• [Requirement]: I need each line of the entries below that includes the string "Protriptyline".

(Records provided begins)

MNXR144341: reaction in the MetaNetX namespace

Reaction: acetyl-CoA (MNXM1104266) + ribostamycin (MNXM89227) = N6'-Acetylribostamycin (MNXM168648) + CoA (MNXM727276)
Not balanced or not checked.
Compounds:
- acetyl-CoA (MNXM1104266; chebi:57288), C23H34N7O17P3S, charge -4, SMILES CC(=O)SCCNC(=O)CCNC(=O)[C@H](O)C(C)(C)COP(=O)([O-])OP(=O)([O-])OC[C@H]1O[C@@H](N2C=NC3=C2N=CN=C3N)[C@H](O)[C@@H]1OP(=O)([O-])[O-]
- ribostamycin (MNXM89227; chebi:65028), C17H38N4O10, charge 4, SMILES [NH3+]C[C@H]1O[C@H](O[C@H]2[C@H](O[C@@H]3O[C@H](CO)[C@@H](O)[C@H]3O)[C@@H](O)[C@H]([NH3+])C[C@@H]2[NH3+])[C@H]([NH3+])[C@@H](O)[C@@H]1O
- N6'-Acetylribostamycin (MNXM168648; sabiorkM:26454)
- CoA (MNXM727276; chebi:57287), C21H32N7O16P3S, charge -4, SMILES CC(C)(COP(=O)([O-])OP(=O)([O-])OC[C@H]1O[C@@H](N2C=NC3=C2N=CN=C3N)[C@H](O)[C@@H]1OP(=O)([O-])[O-])[C@@H](O)C(=O)NCCC(=O)NCCS
EC numbers: 2.3.1

The same reaction in each source database:
- SABIO-RK 11368: Acetyl-CoA + Ribostamycin sulfate = Coenzyme A + N6'-Acetylribostamycin
peptidoglycan cross-bridge biosynthesis II (E. faecium) (MetaCyc pathway; reactions matched in BKMS-react)

1. Und-PP-[beta-D-GlcNAc-(1rarr4)]-MurNAc-L-Ala-gamma-D-iGln-(6-N-beta-D-Asp)-L-Lys-D-Ala-D-Ala + ammonium + ATP = H+ + Und-PP-[beta-D-GlcNAc-(1rarr4)]-MurNAc-L-Ala-gamma-D-iGln-(6-N-beta-D-Asn)-L-Lys-D-Ala-D-Ala + AMP + diphosphate
   enzyme:  (EC 6.3.1)
   note: natural substrates
   ids: MetaCyc RXN-11338
2. Und-PP-[beta-D-GlcNAc-(1->4)]-MurNAc-L-Ala-gamma-D-iGln-L-Lys-D-Ala-D-Ala + D-aspartate + ATP = H+ + Und-PP-[beta-D-GlcNAc-(1rarr4)]-MurNAc-L-Ala-gamma-D-iGln-(6-N-beta-D-Asp)-L-Lys-D-Ala-D-Ala + ADP + phosphate
   enzyme: D-aspartate ligase (EC 6.3.1.12)
   note: This reaction is different from the official EC reaction in that the substrates have a |FRAME: CPD-12296| rather than a |FRAME: D-GLT| residue at position 2 of the pentapeptide. This reflects the actual composition found in most organisms that possess this enzyme |CITS: [5638594]|.; natural substrates
   ids: MetaCyc RXN-11342
Gene names in square brackets are Swiss-Prot proteins with that EC number.
Protriptyline
Homo sapiens, Comparative Toxicogenomics Database, MeSH D011530

Protriptyline results in increased expression of mRNA:
- BMP6, EREG, IL24, MET, PID1, PTGS2, SLPI (PMID 32816093)

Protriptyline results in decreased activity of protein:
- ABCB4 (PMID 28437613)

Protriptyline results in decreased expression of mRNA:
- SLC7A11 (PMID 32816093)
# HTH-type transcriptional regulator EbgR (ebgR, b3075, UniProt P06846)

Organism: Escherichia coli K-12 MG1655
General function: transcription, DNA-templated
Specific function: Repressor for beta galactosidase alpha and beta subunits (ebgA and ebgC). Binds lactose as an inducer.

## Gene Ontology
Function: DNA binding; negative regulation of transcription, DNA-templated; sequence-specific DNA binding transcription factor activity; transcription, DNA-templated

(Records provided ends)

• [Answer]:
Protriptyline
Protriptyline results in increased expression of mRNA:
Protriptyline results in decreased activity of protein:
Protriptyline results in decreased expression of mRNA:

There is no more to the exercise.